У Спектора был один идеал, Арчи Блейер. Блейер был руководителем оркестра, который основал звукозаписывающую компанию «Каденс Рекордз». В 1961 году Спектор вошел в партнерство еще с двумя предпринимателями, а затем выкупил их доли и в октябре 1962 года стал единолично владеть «Филлес Рекордз». Его первым большим хитом стала песня «Он бунтарь», записанная группой «Кристалз». У Спектора имеется своя система.
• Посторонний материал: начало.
Fatty acid activation in Sulfitobacter geojensis MM 124
Subsystem of EMBL GEMs Sulfitobacter geojensis MM 124, a genome-scale metabolic model of Sulfitobacter geojensis MM 124. It holds 3 reactions and 4 genes.
The model file names no subsystems; reactions are grouped by the subsystem or pathway that their identifiers have in BiGG, VMH, KEGG or MetaCyc.

reaction | equation | compartment | EC | gene rule | PMID
Fatty acid  CoA ligase  hexadecanoate | ATP + Coenzyme A + Hexadecanoate (n-C16:0) => AMP + Palmitoyl-CoA (n-C16:0CoA) + Diphosphate | cytosol | 6.2.1.3 | Z947_RS0105340 or Z947_RS0109715 or Z947_RS0111385 or Z947_RS0118505 | -
Fatty acid  CoA ligase  hexadecenoate | ATP + Coenzyme A + Hexadecenoate (n-C16:1) => AMP + Hexadecenoyl-CoA (n-C16:1CoA) + Diphosphate | cytosol | - | Z947_RS0109715 or Z947_RS0118505 | -
Fatty acid  CoA ligase  octadecenoate | ATP + Coenzyme A + Octadecenoate (n-C18:1) => AMP + Octadecenoyl-CoA (n-C18:1CoA) + Diphosphate | cytosol | - | Z947_RS0109715 or Z947_RS0118505 | -
# Glyoxylate and dicarboxylate metabolism - Yoonia phaeophyticola
KEGG pathway yphy00630
Organism: Yoonia phaeophyticola (Prokaryotes > Bacteria > Alphaproteobacteria > Yoonia)
Class: Metabolism > Carbohydrate metabolism

## Glyoxylate cycle (module M00012, complete in this genome)
(1) Acetyl-CoA + Oxaloacetate <=> Citrate. Citrate + CoA <=> Acetyl-CoA + H2O + Oxaloacetate (R00351, EC 2.3.3.1). Catalysed by citrate synthase: AABB29_12565.
(2) Citrate <=> cis-Aconitate. Citrate <=> cis-Aconitate + H2O (R01325, EC 4.2.1.3). Catalysed by aconitate hydratase 2 / 2-methylisocitrate dehydratase: AABB29_00400; aconitate hydratase A / 2-methylisocitrate dehydratase: acnA (AABB29_15550).
(3) cis-Aconitate <=> Isocitrate. Isocitrate <=> cis-Aconitate + H2O (R01900, EC 4.2.1.3). Catalysed by aconitate hydratase 2 / 2-methylisocitrate dehydratase: AABB29_00400; aconitate hydratase A / 2-methylisocitrate dehydratase: acnA.
(4) Isocitrate => Glyoxylate. Isocitrate <=> Succinate + Glyoxylate (R00479, EC 4.1.3.1). Catalysed by isocitrate/methylisocitrate lyase: AABB29_06950.
(5) Acetyl-CoA + Glyoxylate => (S)-Malate. (S)-Malate + CoA <=> Acetyl-CoA + H2O + Glyoxylate (R00472, EC 2.3.3.9). Catalysed by malate synthase: aceB (AABB29_06945), AABB29_11095. Alternatively: L-Malyl-CoA <=> Acetyl-CoA + Glyoxylate (R00473). No gene of this genome is placed on this reaction. Then: L-Malyl-CoA + H2O <=> (S)-Malate + CoA (R10612, EC 3.1.2.30). Catalysed by (3S)-malyl-CoA thioesterase: AABB29_19000.
(6) (S)-Malate <=> Oxaloacetate. (S)-Malate + NAD+ <=> Oxaloacetate + NADH + H+ (R00342, EC 1.1.1.37). Catalysed by malate dehydrogenase: mdh (AABB29_19010).

## Propanoyl-CoA metabolism, propanoyl-CoA => succinyl-CoA (module M00741, complete in this genome)
(1) Propanoyl-CoA => (S)-Methylmalonyl-CoA. ATP + Propanoyl-CoA + HCO3- <=> ADP + Orthophosphate + (S)-Methylmalonyl-CoA (R01859, EC 6.4.1.3). Catalysed by propionyl-CoA carboxylase alpha subunit: AABB29_08870; propionyl-CoA carboxylase beta subunit: AABB29_08845.
(2) (S)-Methylmalonyl-CoA => (R)-Methylmalonyl-CoA. (R)-Methylmalonyl-CoA <=> (S)-Methylmalonyl-CoA (R02765, EC 5.1.99.1). Catalysed by methylmalonyl-CoA/ethylmalonyl-CoA epimerase: mce (AABB29_15885).
(3) (R)-Methylmalonyl-CoA <=> Succinyl-CoA (R00833, EC 5.4.99.2). Catalysed by methylmalonyl-CoA mutase: scpA (AABB29_08880).

## Ethylmalonyl pathway (module M00373, partly present)
(1) Acetyl-CoA => Acetoacetyl-CoA. 2 Acetyl-CoA <=> CoA + Acetoacetyl-CoA (R00238, EC 2.3.1.9). Catalysed by acetyl-CoA C-acetyltransferase: AABB29_03885, AABB29_05715, AABB29_07170, AABB29_09930.
(2) Acetoacetyl-CoA => (R)-3-Hydroxybutanoyl-CoA. (R)-3-Hydroxybutanoyl-CoA + NADP+ <=> Acetoacetyl-CoA + NADPH + H+ (R01977, EC 1.1.1.36). Catalysed by acetoacetyl-CoA reductase: phbB (AABB29_03880).
(3) (R)-3-Hydroxybutanoyl-CoA => Crotonoyl-CoA. Reaction R03027. No gene of this genome is placed on this step.
(4) Crotonoyl-CoA => (2S)-Ethylmalonyl-CoA. Reaction R09291. No gene of this genome is placed on this step.
(5) (2S)-Ethylmalonyl-CoA <=> (2R)-Ethylmalonyl-CoA (R09979, EC 5.1.99.1). Catalysed by methylmalonyl-CoA/ethylmalonyl-CoA epimerase: mce.
(6) (2R)-Ethylmalonyl-CoA => (2S)-Methylsuccinyl-CoA. Reaction R09292. No gene of this genome is placed on this step.
(7) (2S)-Methylsuccinyl-CoA => 2-Methylfumaryl-CoA. Reaction R09293. No gene of this genome is placed on this step.
(8) 2-Methylfumaryl-CoA => L-erythro-3-Methylmalyl-CoA. Reaction R05076. No gene of this genome is placed on this step.
(9) L-erythro-3-Methylmalyl-CoA => Propanoyl-CoA + Glyoxylate. Reaction R00934. No gene of this genome is placed on this step.
(10) Glyoxylate <=> L-Malyl-CoA. Reaction R00473. No gene of this genome is placed on this step.
(11) L-Malyl-CoA => (S)-Malate. Reaction R10612 (AABB29_19000), as in step 5 of module M00012.
(12) From the product of step 9: Propanoyl-CoA => (S)-Methylmalonyl-CoA. Reaction R01859 (AABB29_08870, AABB29_08845), as in step 1 of module M00741.
(13) (S)-Methylmalonyl-CoA => (R)-Methylmalonyl-CoA. Reaction R02765 (mce), as in step 2 of module M00741.
(14) (R)-Methylmalonyl-CoA => Succinyl-CoA. Reaction R00833 (scpA), as in step 3 of module M00741.

## Further reactions
* 2-Phosphoglycolate => Glycolate. 2-Phosphoglycolate + H2O <=> Glycolate + Orthophosphate (R01334, EC 3.1.3.18). Catalysed by phosphoglycolate phosphatase: AABB29_06445, AABB29_17555, AABB29_20465.
* Glycolate + Oxygen <=> Glyoxylate + Hydrogen peroxide (R00475, EC 1.1.3.15). Catalysed by glycolate dehydrogenase FAD-linked subunit: AABB29_09240; glycolate dehydrogenase FAD-binding subunit: AABB29_09235; glycolate dehydrogenase iron-sulfur subunit: glcF (AABB29_09230).
* Hydrogen peroxide => Oxygen. 2 Hydrogen peroxide <=> Oxygen + 2 H2O (R00009, EC 1.11.1.6). Catalysed by catalase: AABB29_02605.
* Glyoxylate + L-Glutamate => 2-Oxoglutarate + Glycine. Glycine + 2-Oxoglutarate <=> Glyoxylate + L-Glutamate (R00372, EC 2.6.1.44). Catalysed by alanine-glyoxylate transaminase / serine-glyoxylate transaminase / serine-pyruvate transaminase: AABB29_16675.
* Glyoxylate => Glycine. L-Alanine + Glyoxylate <=> Pyruvate + Glycine (R00369, EC 2.6.1.44). Catalysed by alanine-glyoxylate transaminase / serine-glyoxylate transaminase / serine-pyruvate transaminase: AABB29_16675.
* Glycine => L-Serine. 5,10-Methylenetetrahydrofolate + Glycine + H2O <=> Tetrahydrofolate + L-Serine (R00945, EC 2.1.2.1). Catalysed by glycine hydroxymethyltransferase: glyA (AABB29_09800).
* L-Serine + Glyoxylate <=> Hydroxypyruvate + Glycine (R00588, EC 2.6.1.45). Catalysed by alanine-glyoxylate transaminase / serine-glyoxylate transaminase / serine-pyruvate transaminase: AABB29_16675.
* Hydroxypyruvate => D-Glycerate. D-Glycerate + NAD+ <=> Hydroxypyruvate + NADH + H+ (R01388, EC 1.1.1.26, 1.1.1.81). Catalysed by glyoxylate reductase: AABB29_18770; glyoxylate/hydroxypyruvate reductase: AABB29_00350.
* Hydroxypyruvate => D-Glycerate. D-Glycerate + NADP+ <=> Hydroxypyruvate + NADPH + H+ (R01392, EC 1.1.1.79, 1.1.1.81). Catalysed by glyoxylate/hydroxypyruvate reductase: AABB29_00350.
* Glycine => Ammonia. Glycine + Tetrahydrofolate + NAD+ <=> 5,10-Methylenetetrahydrofolate + Ammonia + CO2 + NADH + H+ (R01221, EC 1.4.1.27). Catalysed by dihydrolipoyl dehydrogenase: lpdA (AABB29_19065); glycine cleavage system T protein (aminomethyltransferase): AABB29_00915.
* Formate <=> CO2. Formate + NAD+ <=> H+ + CO2 + NADH (R00519, EC 1.17.1.9). Catalysed by formate dehydrogenase major subunit: fdhF (AABB29_00700); formate dehydrogenase beta subunit: AABB29_16220.
* Glycolate <=> Glyoxylate. Glycolate + NADP+ <=> Glyoxylate + NADPH + H+ (R00465, EC 1.1.1.79). Catalysed by glyoxylate/hydroxypyruvate reductase: AABB29_00350.
* Glycolate => Glyoxylate. Glycolate + Acceptor <=> Glyoxylate + Reduced acceptor (R00476, EC 1.1.99.14). Catalysed by glycolate dehydrogenase FAD-linked subunit: AABB29_09240; glycolate dehydrogenase FAD-binding subunit: AABB29_09235; glycolate dehydrogenase iron-sulfur subunit: glcF.
* Glycolate <=> Glyoxylate. Glycolate + NAD+ <=> Glyoxylate + NADH + H+ (R00717, EC 1.1.1.26). Catalysed by glyoxylate reductase: AABB29_18770.
* L-Glutamate => L-Glutamine. ATP + L-Glutamate + Ammonia <=> ADP + Orthophosphate + L-Glutamine (R00253, EC 6.3.1.2). Catalysed by glutamine synthetase: AABB29_01885, glnT (AABB29_04830), AABB29_10560, AABB29_14800, glnA (AABB29_15470).
* D-Glycerate => 2-Phospho-D-glycerate. D-Glycerate + ATP <=> 2-Phospho-D-glycerate + ADP (R08572, EC 2.7.1.165). Catalysed by glycerate 2-kinase: AABB29_11250.
* Acetate => Acetyl-CoA. ATP + Acetate + CoA <=> AMP + Diphosphate + Acetyl-CoA (R00235, EC 6.2.1.1). Catalysed by acetyl-CoA synthetase: AABB29_01155, acs (AABB29_18630).
* 4-Hydroxy-2-oxoglutarate <=> Pyruvate + Glyoxylate (R00470, EC 4.1.3.42). Catalysed by 2-dehydro-3-deoxyphosphogluconate aldolase / (4S)-4-hydroxy-2-oxoglutarate aldolase: eda (AABB29_15170).
* N-Formylderivatives => Formate. 10-Formyltetrahydrofolate + H2O <=> Formate + Tetrahydrofolate (R00944, EC 3.5.1.10). Catalysed by formyltetrahydrofolate deformylase: purU (AABB29_04815).

## Modules complete in this genome
* Glyoxylate cycle (M00012)
* Propanoyl-CoA metabolism, propanoyl-CoA => succinyl-CoA (M00741)
Organism: Miscanthus sinensis
Source: MapMan bin assignment (PLAZA 5.0)

Subunit alpha (6):
Misin06G387900, Misin17G208200, Misin05G383600, MisinT525900, Misin16G205700, Misin05G036700

Subunit beta (4):
Misin01G439500, Misin02G429000, Misin05G258600, Misin06G239900

MapMan bin: Protein modification > targeting peptide maturation > mitochondrion > MPP mitochondrial signal peptidase heterodimer
Identifier: 18.11.2.2
Parent terms: is a Protein modification > targeting peptide maturation > mitochondrion
Child terms with annotated genes: Protein modification > targeting peptide maturation > mitochondrion > MPP mitochondrial signal peptidase heterodimer > subunit alpha (6); Protein modification > targeting peptide maturation > mitochondrion > MPP mitochondrial signal peptidase heterodimer > subunit beta (4)
Pathway: Protein processing in endoplasmic reticulum - Mus pahari (shrew mouse)
KEGG pathway mpah04141
Organism: Mus pahari (shrew mouse) (Eukaryotes > Animals > Mammals > Rodents)
Class: Genetic Information Processing > Folding, sorting and degradation

The endoplasmic reticulum (ER) is a subcellular organelle where proteins are folded with the help of lumenal chaperones. Newly synthesized peptides enter the ER via the sec61 pore and are glycosylated. Correctly folded proteins are packaged into transport vesicles that shuttle them to the Golgi complex. Misfolded proteins are retained within the ER lumen in complex with molecular chaperones. Proteins that are terminally misfolded bind to BiP and are directed toward degradation through the proteasome in a process called ER-associated degradation (ERAD). Accumulation of misfolded proteins in the ER causes ER stress and activates a signaling pathway called the unfolded protein response (UPR). In certain severe situations, however, the protective mechanisms activated by the UPR are not sufficient to restore normal ER function and cells die by apoptosis.

Interactions and regulation (reference wiring, genes placed by orthology):
* Sec13/Sec31b/Sec31a binds Sec23b group (Sec23b, Sec23a, Sec24d, Sec24b, Sec24c, Sec24a) and Sar1a/Sar1b.
* Preb activates Sar1a/Sar1b.
* Ero1a/Ero1b activates P4hb group (P4hb, Pdia4, Pdia6, Erp29, Txndc5).
* Bcap31/Bcap29 binds the complex of Ssr1 group (Ssr1, Ssr2, Ssr3, Ssr4) + Sec61a1 group (Sec61a1, Sec61a2, Sec61b, Sec61g, 110325321 [SEC61G]).
* Svip inhibits Ubxn4 group (Ubxn4, Ubxn1, Ubxn2a, Ubxn6, Ubxn8, Nsfl1c) and Nploc4.
* Svip binds Vcp.
* Ubxn4 group binds Vcp.
* Nploc4 binds Vcp and Ufd1.
* Nfe2l2 activates Ddit3.
* Ddit3 inhibits Bcl2.
* Wfs1 inhibits Atf6/Atf6b.
* Atf6/Atf6b activates Ddit3.
* Ern1 activates Traf2 and Xbp1.
* Traf2 activates Map3k5.
* Map3k5 activates Map2k7.
* Map2k7 activates Mapk8/Mapk10/Mapk9.
* Xbp1 activates Ddit3.
* Bcl2 inhibits Bax/Bak1.
* Bax/Bak1 activates Capn1/Capn2.
* Capn1/Capn2 activates 110327565 [CASP12].
* Ppp1r15a inhibits Eif2s1 by dephosphorylation.
* Eif2s1 activates Atf4.
* Atf4 activates Ddit3 and Ppp1r15a.

Genes:
* Erp29 (110313203): endoplasmic reticulum resident protein 29 [K09586]
* Bcap31 (110313462): B-cell receptor-associated protein 31 [K14009]
* Magt1 (110313528): magnesium transporter protein 1 isoform X1 [K19478]
* Ssr4 (110313529): translocon-associated protein subunit delta isoform X1 [K04571]
* Ubqln2 (110313615): ubiquilin-2 isoform X1 [K04523]
* 110313641: ubiquitin-conjugating enzyme E2 D2-like [K06689; EC 2.3.2.23]
* Mbtps2 (110313738): membrane-bound transcription factor site-2 protease isoform X1 [K07765; EC 3.4.24.85]
* 110314009: ubiquitin-conjugating enzyme E2 D4-like [K06689; EC 2.3.2.23]
* Rpn1 (110314113): dolichyl-diphosphooligosaccharide--protein glycosyltransferase subunit 1 isoform X1 [K12666]
* Pdia4 (110315481): protein disulfide-isomerase A4 [K09582; EC 5.3.4.1]
* Sec61a1 (110315724): protein transport protein Sec61 subunit alpha [K10956]
* Mogs (110316001): mannosyl-oligosaccharide glucosidase [K01228; EC 3.2.1.106]
* Capn1 (110316020): calpain-1 catalytic subunit [K01367; EC 3.4.22.52]
* Cul1 (110316251): cullin-1 [K03347]
* Edem1 (110316448): ER degradation-enhancing alpha-mannosidase-like protein 1 [K10084]
* Sec13 (110316450): protein SEC13 homolog [K14004]
* 110316544: ubiquitin-conjugating enzyme E2 D1-like [K06689; EC 2.3.2.23]
* Nsfl1c (110317620): NSFL1 cofactor p47 isoform X1 [K14012]
* Dnajc10 (110317647): dnaJ homolog subfamily [K09530; EC 1.8.4.-]
* Man1b1 (110317719): endoplasmic reticulum mannosyl-oligosaccharide 1,2-alpha-mannosidase [K23741; EC 3.2.1.209]
* Pdia3 (110317720): protein disulfide-isomerase A3 [K08056; EC 5.3.4.1]
* Edem2 (110317724): ER degradation-enhancing alpha-mannosidase-like protein 2 isoform X1 [K10085]
* Rpn2 (110318051): dolichyl-diphosphooligosaccharide--protein glycosyltransferase subunit 2 [K12667]
* Nfe2l2 (110318263): nuclear factor erythroid 2-related factor 2 isoform X1 [K05638]
* Rrbp1 (110318350): ribosome-binding protein 1 [K14000]
* Traf2 (110318405): TNF receptor-associated factor 2 isoform X1 [K03173; EC 2.3.2.27]
* Dnajc1 (110318509): dnaJ homolog subfamily [K09521]
* Dnajc5 (110318635): dnaJ homolog subfamily [K09525]
* Sel1l2 (110318816): protein sel-1 homolog 2 [K14026]
* Sec23b (110319013): protein transport protein Sec23B isoform X1 [K14006]
* Hspa5 (110319438): 78 kDa glucose-regulated protein [K09490; EC 5.6.1.10]
* Sec24d (110319732): protein transport protein Sec24D [K14007]
EMBL GEMs Cetobacterium ceti ATCC 700028: Pyruvate metabolism
Organism: Cetobacterium ceti ATCC 700028
11 reactions and 14 genes.
The model file names no subsystems; reactions are grouped by the subsystem or pathway that their identifiers have in BiGG, VMH, KEGG or MetaCyc.

reaction | equation | compartment | EC | gene rule | PMID
ACKr: Acetate kinase | Acetate + ATP <-> Acetyl phosphate + ADP | cytosol | 2.7.2.15 | WP_078693067.1 | -
PTAr: Phosphotransacetylase | Acetyl-CoA + Phosphate <-> Acetyl phosphate + CoA | cytosol | 2.3.1.8 | WP_078693068.1 or WP_078694366.1 | -
ALR3: Aldose reductase (acetol) | Acetol + H+ + NADPH -> (S)-Propane-1,2-diol + NADP+ | cytosol | - | WP_078693797.1 | -
LALDO: D-Lactaldehyde NAD+ oxidoreductase (glutathione-formylating) | Reduced glutathione + D-Lactaldehyde + NAD+ <-> H+ + (R)-S-Lactoylglutathione + NADH | cytosol | - | - | -
LDH_D: D-lactate dehydrogenase | D-Lactate + NAD+ <-> H+ + NADH + Pyruvate | cytosol | 1.1.1.28 | WP_078694241.1 | -
PFL: Pyruvate formate lyase | CoA + Pyruvate -> Acetyl-CoA + Formate | cytosol | 2.3.1.54 | WP_078694445.1 or (WP_078694059.1 and WP_078694060.1) or (WP_078694445.1 and WP_078694446.1) | -
ACALD: Acetaldehyde dehydrogenase (acetylating) | Acetaldehyde + CoA + NAD+ <-> Acetyl-CoA + H+ + NADH | cytosol | 1.2.1.10 | WP_078693053.1 or WP_078694065.1 | -
ADHEr: Acetaldehyde dehydrogenase | Acetyl-CoA + 2 H+ + 2 NADH -> CoA + Ethanol + 2 NAD+ | cytosol | - | WP_078693053.1 | -
ALCD2x: Alcohol dehydrogenase (ethanol) | Ethanol + NAD+ <-> Acetaldehyde + H+ + NADH | cytosol | 1.1.1.71 | WP_078693053.1 or WP_078693390.1 or WP_078694054.1 | -
ALCD2ir: Alcohol dehydrogenase  reverse rxn  acetaldehyde   ethanol | Acetaldehyde + H+ + NADH -> Ethanol + NAD+ | cytosol | 1.1.1.71 | WP_078693797.1 | -
OAADC: Oxaloacetate decarboxylase | H+ + Oxaloacetate -> CO2 + Pyruvate | cytosol | 4.1.1.3 | WP_078693139.1 | -

Genes: WP_078693053.1, WP_078694065.1, WP_078693067.1, WP_078693797.1, WP_078693390.1, WP_078694054.1, WP_078694241.1, WP_078693139.1, WP_078694445.1, WP_078694059.1, WP_078694060.1, WP_078694446.1, WP_078693068.1, WP_078694366.1
Pathway: Riboflavin metabolism - Parvularcula bermudensis
KEGG pathway pbr00740
Organism: Parvularcula bermudensis (Prokaryotes > Bacteria > Alphaproteobacteria > Parvularcula)
Only part of this genome's gene assignments is listed here.
Class: Metabolism > Metabolism of cofactors and vitamins

Reactions:
  2,5-Diamino-6-(5-phospho-D-ribosylamino)pyrimidin-4(3H)-one => 5-Amino-6-(5'-phosphoribosylamino)uracil. 2,5-Diamino-6-(5-phospho-D-ribosylamino)pyrimidin-4(3H)-one + H2O <=> 5-Amino-6-(5'-phosphoribosylamino)uracil + Ammonia (R03459, EC 3.5.4.26). Catalysed by diaminohydroxyphosphoribosylaminopyrimidine deaminase / 5-amino-6-(5-phosphoribosylamino)uracil reductase: PB2503_02697.
  5-Amino-6-(5'-phosphoribosylamino)uracil => 5-Amino-6-(5'-phospho-D-ribitylamino)uracil. 5-Amino-6-(5'-phospho-D-ribitylamino)uracil + NADP+ <=> 5-Amino-6-(5'-phosphoribosylamino)uracil + NADPH + H+ (R03458, EC 1.1.1.193). Catalysed by diaminohydroxyphosphoribosylaminopyrimidine deaminase / 5-amino-6-(5-phosphoribosylamino)uracil reductase: PB2503_02697.
  D-Ribulose 5-phosphate => L-3,4-Dihydroxybutan-2-one 4-phosphate. D-Ribulose 5-phosphate <=> L-3,4-Dihydroxybutan-2-one 4-phosphate + Formate (R07281, EC 4.1.99.12). Catalysed by 3,4-dihydroxy 2-butanone 4-phosphate synthase: PB2503_02687.
  5-Amino-6-(1-D-ribitylamino)uracil + L-3,4-Dihydroxybutan-2-one 4-phosphate => 6,7-Dimethyl-8-(D-ribityl)lumazine. 5-Amino-6-(1-D-ribitylamino)uracil + L-3,4-Dihydroxybutan-2-one 4-phosphate <=> 6,7-Dimethyl-8-(D-ribityl)lumazine + 2 H2O + Orthophosphate (R04457, EC 2.5.1.78). Catalysed by 6,7-dimethyl-8-ribityllumazine synthase: PB2503_02682.
  6,7-Dimethyl-8-(D-ribityl)lumazine => Riboflavin. 2 6,7-Dimethyl-8-(D-ribityl)lumazine <=> Riboflavin + 5-Amino-6-(1-D-ribitylamino)uracil (R00066, EC 2.5.1.9). Catalysed by riboflavin synthase: PB2503_02692.
  Riboflavin => FMN. ATP + Riboflavin <=> ADP + FMN (R00549, EC 2.7.1.26). Catalysed by riboflavin kinase / FMN adenylyltransferase: PB2503_02652.
  FMN => FAD. ATP + FMN <=> Diphosphate + FAD (R00161, EC 2.7.7.2). Catalysed by riboflavin kinase / FMN adenylyltransferase: PB2503_02652.
  Dimethylallyl phosphate + Reduced FMN => Prenylated FMNH2. Dimethylallyl phosphate + Reduced FMN <=> Prenylated FMNH2 + Orthophosphate (R11225, EC 2.5.1.129). Catalysed by flavin prenyltransferase: PB2503_11759.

Его большие звукозаписывающие компании выпускают записи точно картечь — десять, быть может, пятнадцать рок-н-ролльных записей в месяц, и если одна из них цепляется, они могут делать деньги. Система Спектора заключается в том, чтобы выпустить их одновременно и слить воедино. И он все это делает. Спектор пишет тексты и музыку, ищет таланты и подписывает с ними контракты. Затем он отвозит их на звукозаписывающую студию в Лос-Анджелесе и сам руководит сессией звукозаписи. Спектор проводит вместе с музыкантами часы и целые дни, чтобы получить нужные ему две-три минуты. Две-три минуты из всей этой долгой напряженной борьбы. Он обращается с дисками управления подобно некоему электронному маэстро, настраивая различные инструменты, всячески манипулируя звуком, используя в одной записи такие вещи, как два рояля, клавесин и три гитары. Затем, заново все перезаписывая с эзотерическими эффектами дублирования и двойного дублирования — усиления инструментов или голосов, — он получает то, что уже известно во всей индустрии как «звук Спектора».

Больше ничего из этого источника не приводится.